If I try hard enough, I can feel, smell and hear my happy place: a live music gig

I had to have a word with myself, the way self-help gurus suggest you do. Every day was becoming a revolving door of worry, anxiety, stress and what-the-hell-is-this-actually-the-end-of-civilisation.

This article is part of a series focusing on hope, courage and resilience in the time of Covid-19

Not only is this line of thinking exhausting; it’s bloody boring. So now, I’m spending more time developing a lust for the small pleasures. Having a shower before getting into bed. Clean sheets. Naps. Baths on a weekday morning. New socks. A full fridge. Tea made just right, handed to you by someone else. The crack of the spine on a new book. Popping bubble wrap. Warm clothes straight from the radiator. Cultivating a new appreciation for them all is a surprisingly effective – not to mention cheap – way to lift the spirits.

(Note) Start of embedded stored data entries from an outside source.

- NADP + HMA <-> H+ + NADPH + 3-oxotetradecanoyl-acp in the cytosol. (3R)-3-Hydroxytetradecanoyl-[acyl-carrier-protein]:NADP+ oxidoreductase (EC 2.3.1.86), encoded by HFBJIN_10905 or HFBJIN_12485 or HFBJIN_17465 or HFBJIN_19930.
- (R)-3-Hydroxybutanoyl-[acyl-carrier protein] -> H2O + But-2-enoyl-[acyl-carrier protein] in the cytosol. (3R)-3-Hydroxybutanoyl-[acyl-carrier-protein] hydro-lyase (EC 4.2.1.59, 4.2.1.58, 4.2.1.60, 4.2.1.61), encoded by HFBJIN_05840.
- H+ + NADH + But-2-enoyl-[acyl-carrier protein] -> NAD + Butyryl-ACP in the cytosol. Butyryl-[acyl-carrier protein]:malonyl-CoA C-acyltransferase(decarboxylating, oxoacyl- and enoyl-reducing) (EC 1.3.1.9), encoded by HFBJIN_10850 or HFBJIN_10905.
- H+ + Butyryl-ACP + Malonyl-acyl-carrierprotein- -> CO2 + 3-Oxohexanoyl-[acp] + ACP in the cytosol. butyryl-[acyl-carrier protein]:malonyl-[acyl-carrier-protein] C-acyltransferase (decarboxylating) (EC 2.3.1.179, 2.3.1.41), encoded by HFBJIN_05810 or HFBJIN_05830 or HFBJIN_10905 or HFBJIN_20365.
- NADP + D-3-Hydroxyhexanoyl-[acp] <-> H+ + NADPH + 3-Oxohexanoyl-[acp] in the cytosol. (3R)-3-Hydroxyhexanoyl-[acyl-carrier-protein]:NADP+ oxidoreductase (EC 2.3.1.86), encoded by HFBJIN_10905 or HFBJIN_12485 or HFBJIN_17465 or HFBJIN_19930.
- (R)-3-Hydroxyacyl-[acyl-carrier protein] <-> H2O + But-2-enoyl-[acyl-carrier protein] in the cytosol. 3-hydroxyacyl-[acyl-carrier-protein] dehydratase (n-C4:0) (EC 4.2.1.59, 4.2.1.58, 4.2.1.60, 4.2.1.61), encoded by HFBJIN_05840.
- D-3-Hydroxyhexanoyl-[acp] <-> H2O + (2E)-Hexenoyl-[acp] in the cytosol. (3R)-3-Hydroxybutanoyl-[acyl-carrier-protein] hydro-lyase (EC 2.3.1.86), encoded by HFBJIN_05840 or HFBJIN_10905.
- H+ + NADH + (2E)-Hexenoyl-[acp] -> NAD + Hexanoyl-ACP in the cytosol. Hexanoyl-[acyl-carrier protein]:malonyl-CoA C-acyltransferase(decarboxylating, oxoacyl- and enoyl-reducing) (EC 1.3.1.9), encoded by HFBJIN_10850 or HFBJIN_10905.
- H+ + Hexanoyl-ACP + Malonyl-acyl-carrierprotein- -> CO2 + 3-oxooctanoyl-acp + ACP in the cytosol. hexanoyl-[acyl-carrier protein]:malonyl-[acyl-carrier-protein] C-acyltransferase (decarboxylating) (EC 2.3.1.179, 2.3.1.41), encoded by HFBJIN_05810 or HFBJIN_05830 or HFBJIN_10905 or HFBJIN_20365.
- NADP + (R)-3-Hydroxyoctanoyl-[acyl-carrier protein] <-> H+ + NADPH + 3-oxooctanoyl-acp in the cytosol. (3R)-3-Hydroxyoctanoyl-[acyl-carrier-protein]:NADP+ oxidoreductase (EC 2.3.1.86), encoded by HFBJIN_10905 or HFBJIN_12485 or HFBJIN_17465 or HFBJIN_19930.
- R-3-hydroxypalmitoyl-acyl-carrierprotein- <-> H2O + (2E)-Hexadecenoyl-[acp] in the cytosol. (3R)-3-Hydroxypalmitoyl-[acyl-carrier-protein] hydro-lyase (EC 2.3.1.86), encoded by HFBJIN_05840 or HFBJIN_10905.
- H+ + NADH + (2E)-Hexadecenoyl-[acp] -> NAD + hexadecanoyl-acp in the cytosol. Hexadecanoyl-[acyl-carrier protein]:malonyl-CoA C-acyltransferase(decarboxylating, oxoacyl- and enoyl-reducing) (EC 1.3.1.9), encoded by HFBJIN_10850 or HFBJIN_10905.
- H+ + NADH + (2E)-Hexadecenoyl-[acp] -> NAD + Palmitoyl-ACP in the cytosol. trans hexadecenoyl-[acp] reductase (EC 1.3.1.9), encoded by HFBJIN_10850.
- H+ + Malonyl-acyl-carrierprotein- + Palmitoyl-ACP -> CO2 + ACP + 3-Oxooctadecanoyl-[acyl-carrier protein] in the cytosol. 3-oxoacyl-[acyl-carrier-protein] synthase (n-C18:0) (EC 2.3.1.179, 2.3.1.41), encoded by HFBJIN_05830 or HFBJIN_20365.
- H+ + NADPH + 3-Oxooctadecanoyl-[acyl-carrier protein] <-> NADP + R-3-Hydroxyoctadecanoyl-acyl-carrierprotein- in the cytosol. 3-oxoacyl-[acyl-carrier-protein] reductase (n-C18:0) (EC 1.1.1.100), encoded by HFBJIN_12485 or HFBJIN_17465 or HFBJIN_19930.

Have you ever arrived at a moment after looking forward to it for so long? Truly, there's nothing better

Here’s a sentence I never thought I’d be writing: my mind is one of my favourite places to be right now. I might, corporeally, be shivering on a park bench in Dublin with a takeaway coffee, but my mind is looking forward and letting my brain take me to lovelier places and happier times. And once you put your mind to it, you’ll realise that if there is plenty to miss right now, that means there is plenty to look forward to. Have you ever arrived at a moment after looking forward to it for so long? Truly, there’s nothing better. It’s the simplest pleasure there is.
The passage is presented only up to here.